То же самое мы видим и на войсках. Когда, в конце прошлого столетия, французские армии, столь плохо организованные, столь малоопытные в военном деле, подчиненные офицерам почти столько же невежественным, как и солдаты, сошлись лицом к лицу со стройными полками остальной Европы, — что поддержало их тогда, что двигало вперед и что, наконец, доставило им победу, если не гордость и сила той внутренней уверенности, какой одушевлен был каждый солдат, считавший себя выше противника, чувствовавший в себе призвание, несмотря ни на какие преграды, разнести по всем народам начала истины, разума и справедливости? Не было ли это также следствием великодушного товарищества и братства, взаимного доверия, общности симпатий и надежд, в силу которых каждый, от первого до последнего, рядовой, офицер и генерал, чувствовал себя преданным одному общему делу. Каждый добровольно шел в охотники, каждый понимал положение, опасность, крайнюю нужду страны, каждый был готов исправить чужой промах, все слились в одну душу, в одну волю и своим самобытным вдохновением, своим непредумышленным согласием далеко определили тот совершенный механизм, какой предание, парадировка, палочные удары и прусское чиноначалие выработали перед тем за Рейном.

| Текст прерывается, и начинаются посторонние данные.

Reaction sequence 3:
Step 1: Glycine + Lipoylprotein <=> [Protein]-S8-aminomethyldihydrolipoyllysine + CO2 (R03425, EC 1.4.4.2). Catalysed by glycine cleavage system P protein (glycine dehydrogenase) subunit 1: gcvPA (OTR81_13060); glycine cleavage system P protein (glycine dehydrogenase) subunit 2: gcvPB (OTR81_13055).
Step 2: [Protein]-S8-aminomethyldihydrolipoyllysine + Tetrahydrofolate <=> Dihydrolipoylprotein + 5,10-Methylenetetrahydrofolate + Ammonia (R04125, EC 2.1.2.10). Catalysed by glycine cleavage system T protein (aminomethyltransferase): gcvT (OTR81_13065).
Step 3: Dihydrolipoylprotein => Lipoylprotein. Dihydrolipoylprotein + NAD+ <=> Lipoylprotein + NADH + H+ (R03815, EC 1.8.1.4). Catalysed by dihydrolipoyl dehydrogenase: lpdA (OTR81_10045), lpdA (OTR81_12950).
Step 4: From the substrate of step 2: Glycine + Tetrahydrofolate => Ammonia + 5,10-Methylenetetrahydrofolate. Glycine + Tetrahydrofolate + NAD+ <=> 5,10-Methylenetetrahydrofolate + Ammonia + CO2 + NADH + H+ (R01221, EC 1.4.1.27). Catalysed by glycine cleavage system P protein (glycine dehydrogenase) subunit 1: gcvPA; glycine cleavage system P protein (glycine dehydrogenase) subunit 2: gcvPB; dihydrolipoyl dehydrogenase: lpdA; glycine cleavage system T protein (aminomethyltransferase): gcvT; glycine cleavage system H protein: gcvH (OTR81_01365).

Reaction sequence 4:
Step 1: Oxaloacetate + Acetyl-CoA <=> Citrate. Citrate + CoA <=> Acetyl-CoA + H2O + Oxaloacetate (R00351, EC 2.3.3.5). Catalysed by 2-methylcitrate synthase: citZ (OTR81_11845).
Step 2: Citrate => Isocitrate. Citrate <=> cis-Aconitate + H2O (R01325, EC 4.2.1.3). Catalysed by aconitate hydratase A / 2-methylisocitrate dehydratase: acnA (OTR81_13310). Then: Isocitrate <=> cis-Aconitate + H2O (R01900, EC 4.2.1.3). Catalysed by aconitate hydratase A / 2-methylisocitrate dehydratase: acnA. Alternatively: Citrate <=> Isocitrate (R01324, EC 4.2.1.3). Catalysed by aconitate hydratase A / 2-methylisocitrate dehydratase: acnA.
Step 3: Isocitrate => 2-Oxoglutarate. Isocitrate + NADP+ <=> Oxalosuccinate + NADPH + H+ (R01899, EC 1.1.1.42). Catalysed by isocitrate dehydrogenase: icd (OTR81_11850). Then: Oxalosuccinate <=> 2-Oxoglutarate + CO2 (R00268, EC 1.1.1.42). Catalysed by isocitrate dehydrogenase: icd. Alternatively: Isocitrate + NADP+ <=> 2-Oxoglutarate + CO2 + NADPH + H+ (R00267, EC 1.1.1.42). Catalysed by isocitrate dehydrogenase: icd.

Reaction sequence 5:
Step 1: L-Serine => O-Acetyl-L-serine. L-Serine + Acetyl-CoA <=> O-Acetyl-L-serine + CoA (R00586, EC 2.3.1.30). Catalysed by serine O-acetyltransferase: cysE (OTR81_03345).
Step 2: O-Acetyl-L-serine + Hydrogen sulfide => L-Cysteine. O-Acetyl-L-serine + Hydrogen sulfide <=> L-Cysteine + Acetate (R00897, EC 2.5.1.47). Catalysed by cysteine synthase: cysK (OTR81_03525).

Reaction sequence 6:
Step 1: Acetyl-CoA <=> Acetyl phosphate. Acetyl-CoA + Orthophosphate <=> CoA + Acetyl phosphate (R00230, EC 2.3.1.8). Catalysed by phosphate acetyltransferase: pta (OTR81_00615).
Step 2: Acetyl phosphate <=> Acetate. ATP + Acetate <=> ADP + Acetyl phosphate (R00315, EC 2.7.2.1). Catalysed by acetate kinase: OTR81_11735.

Reaction sequence 7:
Step 1: alpha-D-Glucose => alpha-D-Glucose 6-phosphate. ATP + alpha-D-Glucose <=> ADP + alpha-D-Glucose 6-phosphate (R01786, EC 2.7.1.2). Catalysed by glucokinase: OTR81_13125.
Step 2: alpha-D-Glucose 6-phosphate <=> D-Fructose 6-phosphate. Reaction R13199 (OTR81_08200), as in step 9 of reaction sequence 1.
Step 3: D-Fructose 6-phosphate => D-Fructose 1,6-bisphosphate. ATP + D-Fructose 6-phosphate <=> ADP + D-Fructose 1,6-bisphosphate (R00756, EC 2.7.1.11). Catalysed by 6-phosphofructokinase 1: pfkA (OTR81_11825).
Step 4: D-Fructose 1,6-bisphosphate <=> Glycerone phosphate + D-Glyceraldehyde 3-phosphate. Reaction R01068. No gene of this genome is placed on this step.
Step 5: Glycerone phosphate <=> D-Glyceraldehyde 3-phosphate. Reaction R01015 (tpiA), as in step 1 of reaction sequence 2.
Step 6: D-Glyceraldehyde 3-phosphate <=> 3-Phospho-D-glyceroyl phosphate. Reaction R01061 (gap), as in step 2 of reaction sequence 2.
Step 7: 3-Phospho-D-glyceroyl phosphate <=> 3-Phospho-D-glycerate. Reaction R01512 (OTR81_01565), as in step 3 of reaction sequence 2.
Step 8: 3-Phospho-D-glycerate <=> 2-Phospho-D-glycerate. Reaction R01518 (gpmA, gpmI), as in step 4 of reaction sequence 2.
Step 9: 2-Phospho-D-glycerate <=> Phosphoenolpyruvate. Reaction R00658 (eno), as in step 5 of reaction sequence 2.
Step 10: Phosphoenolpyruvate => Pyruvate. Reaction R00200 (pyk), as in step 6 of reaction sequence 2.

Reaction sequence 8:
Step 1: D-Gluconic acid => 2-Dehydro-3-deoxy-D-gluconate. Reaction R01538. No gene of this genome is placed on this step.
Step 2: 2-Dehydro-3-deoxy-D-gluconate => 2-Dehydro-3-deoxy-6-phospho-D-gluconate. ATP + 2-Dehydro-3-deoxy-D-gluconate <=> ADP + 2-Dehydro-3-deoxy-6-phospho-D-gluconate (R01541, EC 2.7.1.45). Catalysed by 2-dehydro-3-deoxygluconokinase: OTR81_15970.
Step 3: 2-Dehydro-3-deoxy-6-phospho-D-gluconate <=> D-Glyceraldehyde 3-phosphate + Pyruvate (R05605, EC 4.1.2.14). Catalysed by 2-dehydro-3-deoxyphosphogluconate aldolase / (4S)-4-hydroxy-2-oxoglutarate aldolase: OTR81_15965.
Step 4: D-Glyceraldehyde 3-phosphate <=> 3-Phospho-D-glyceroyl phosphate. Reaction R01061 (gap), as in step 2 of reaction sequence 2.
Step 5: 3-Phospho-D-glyceroyl phosphate <=> 3-Phospho-D-glycerate. Reaction R01512 (OTR81_01565), as in step 3 of reaction sequence 2.

Reaction sequence 9:
Step 1: 3-Phospho-D-glycerate => 3-Phosphonooxypyruvate. 3-Phospho-D-glycerate + NAD+ <=> 3-Phosphonooxypyruvate + NADH + H+ (R01513, EC 1.1.1.95). Catalysed by D-3-phosphoglycerate dehydrogenase / 2-oxoglutarate reductase: OTR81_05210.
Step 2: 3-Phosphonooxypyruvate => O-Phospho-L-serine. O-Phospho-L-serine + 2-Oxoglutarate <=> 3-Phosphonooxypyruvate + L-Glutamate (R04173, EC 2.6.1.52). Catalysed by phosphoserine aminotransferase: serC (OTR81_05205).
Step 3: O-Phospho-L-serine => L-Serine. Reaction R00582. No gene of this genome is placed on this step.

Как оно бывает в серьезных интересах и делах, так же точно и в сфере искусства и удовольствия. Умные люди всего умнее, когда действуют сообща. Для того чтобы иметь художественные произведения, нужны прежде всего художники, да необходимы также и мастерские. В то время существовали мастерские и сверх того художники составляли из себя корпорации. Все крепко держались друг за друга, и в пределах одного большого общества члены разных мелких обществ тесно и свободно сливались воедино. Дружеские отношения сближали их, а соперничество подстрекало. Мастерская была тогда просто лавкой, а не парадным салоном, как теперь, убранным с одной целью — вызвать побольше заказов. Ученики были тогда работниками, делившими труд и славу со своим мастером-хозяином, а не любителями, которые, расплатившись за урок, чувствуют себя потом вполне свободными. Мальчик обучался в школе читать, писать и немножко орфографии; затем тотчас же, двенадцати или тринадцати лет, он поступал к живописцу, ювелиру, архитектору, ваятелю; обыкновенно мастер-хозяин совмещал все это в себе, и юноша изучал под его руководством не один только клочок искусства, а все искусство целиком. Он работал за него и на него, исполняя, что полегче, — фоны картин, мелкие украшения, второстепенные, придаточные фигуры; он лично участвовал в художественном произведении и интересовался им, как своим собственным делом; он был сыном и вместе домочадцем-прислужником; его называли созданием, креатурой мастера. Ел он с ним за одним столом, бегал у него на посылках, спал под ним на нижних полатях, получал от него трепки и головомойки, а иногда пинки и от его жены[28].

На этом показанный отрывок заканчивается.